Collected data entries
A KEGG organism pathway
Organism: Neisseria meningitidis FAM18 (serogroup C) (Prokaryotes > Bacteria > Betaproteobacteria > Neisseria)

Reactions
5-Oxopentanoate <=> Glutarate. 5-Oxopentanoate + NAD+ + H2O <=> Glutarate + NADH + H+ (R02401, EC 1.2.1.20). Catalysed by succinate-semialdehyde dehydrogenase / glutarate-semialdehyde dehydrogenase: gabD (NMC1423).
[Dihydrolipoyllysine-residue succinyltransferase] S-glutaryldihydrolipoyllysine => Glutaryl-CoA. Glutaryl-CoA + Enzyme N6-(dihydrolipoyl)lysine <=> CoA + [Dihydrolipoyllysine-residue succinyltransferase] S-glutaryldihydrolipoyllysine (R02571, EC 2.3.1.61). Catalysed by 2-oxoglutarate dehydrogenase E2 component (dihydrolipoamide succinyltransferase): sucB (NMC0932).
Enzyme N6-(dihydrolipoyl)lysine => Enzyme N6-(lipoyl)lysine. Enzyme N6-(dihydrolipoyl)lysine + NAD+ <=> Enzyme N6-(lipoyl)lysine + NADH + H+ (R07618, EC 1.8.1.4). Catalysed by dihydrolipoyl dehydrogenase: lpdA2 (NMC0924), lpdA3 (NMC0933), lpdA (NMC1280).

The pathway described above: Lysine degradation - Neisseria meningitidis FAM18 (serogroup C)
KEGG pathway nmc00310
Class: Metabolism > Amino acid metabolism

• [What you will do]: Would you return the entries exactly as they stand?

• [Answer to this task]:
A KEGG organism pathway
Organism: Neisseria meningitidis FAM18 (serogroup C) (Prokaryotes > Bacteria > Betaproteobacteria > Neisseria)

Reactions
5-Oxopentanoate <=> Glutarate. 5-Oxopentanoate + NAD+ + H2O <=> Glutarate + NADH + H+ (R02401, EC 1.2.1.20). Catalysed by succinate-semialdehyde dehydrogenase / glutarate-semialdehyde dehydrogenase: gabD (NMC1423).
[Dihydrolipoyllysine-residue succinyltransferase] S-glutaryldihydrolipoyllysine => Glutaryl-CoA. Glutaryl-CoA + Enzyme N6-(dihydrolipoyl)lysine <=> CoA + [Dihydrolipoyllysine-residue succinyltransferase] S-glutaryldihydrolipoyllysine (R02571, EC 2.3.1.61). Catalysed by 2-oxoglutarate dehydrogenase E2 component (dihydrolipoamide succinyltransferase): sucB (NMC0932).
Enzyme N6-(dihydrolipoyl)lysine => Enzyme N6-(lipoyl)lysine. Enzyme N6-(dihydrolipoyl)lysine + NAD+ <=> Enzyme N6-(lipoyl)lysine + NADH + H+ (R07618, EC 1.8.1.4). Catalysed by dihydrolipoyl dehydrogenase: lpdA2 (NMC0924), lpdA3 (NMC0933), lpdA (NMC1280).

The pathway described above: Lysine degradation - Neisseria meningitidis FAM18 (serogroup C)
KEGG pathway nmc00310
Class: Metabolism > Amino acid metabolism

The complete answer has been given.